The 6-foot-7 Abrahamson gave the Wildcats some key minutes during the Northwestern’s successful stretch of play in the Big Ten this season but never seemed to fit into Chris Collins’ new system.

”Kale let us know that he would like to seek an opportunity to continue his playing career and his studies at another institution. We are appreciative of all of his efforts during his time at Northwestern and wish him nothing but the best in his future endeavors,” Northwestern head coach Chris Collins said in the release.

Abrahamson will have two years of eligibility left after this season.

“I’ve really enjoyed my time at Northwestern. I’ve made some lifelong friends, and the support from the fans and my teammates has been unbelievable.
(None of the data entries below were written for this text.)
Reaction: H2O + Gly-Ala-Tyr <-> Glycine + Ala-Tyr (SABIO-RK)

Lactococcus lactis subsp. cremoris: Aminopeptidases (EC 3.4.11), pepT (Q76HM7). Source: Characterization and kinetic analysis of enzyme-substrate recognition by three recombinant lactococcal tripeptidases (PMID 15752689).
  H2O + Gly-Ala-Tyr => Ala-Tyr + Glycine; rate law Michaelis-Menten; recombinant; pH 7.5, 37 °C; kcat 1050 s^-1
Lactococcus lactis subsp. hordniae: Aminopeptidases (EC 3.4.11), pepT (Q84BV2). Source: Characterization and kinetic analysis of enzyme-substrate recognition by three recombinant lactococcal tripeptidases (PMID 15752689).
  Gly-Ala-Tyr + H2O => Ala-Tyr + Glycine; rate law Michaelis-Menten; recombinant; pH 7.5, 37 °C; kcat 1219 s^-1
Lactococcus lactis subsp. lactis bv. Diacetylactis: Aminopeptidases (EC 3.4.11), pepT (Q76HM5). Source: Characterization and kinetic analysis of enzyme-substrate recognition by three recombinant lactococcal tripeptidases (PMID 15752689).
  H2O + Gly-Ala-Tyr => Glycine + Ala-Tyr; rate law Michaelis-Menten; recombinant; pH 7.5, 37 °C; kcat 806 s^-1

It’s time for me to look for a better opportunity, but I’ll never forget what I’ve learned and all the memories I’ve made here at NU,” Abrahamson said in the release.

With five new recruits coming in next season, Collins is quickly re-doing the Northwestern roster so that it fits his more uptempo style of play after previous head coach Bill Carmody ran a Princeton offense. Abrahamson is the third player to transfer out of the program since Collins took over, joining forward Mike Turner and center Chier Ajou. Look for Northwestern to seek graduate transfers or other transfers this coming offseason as Collins continues to rebuild.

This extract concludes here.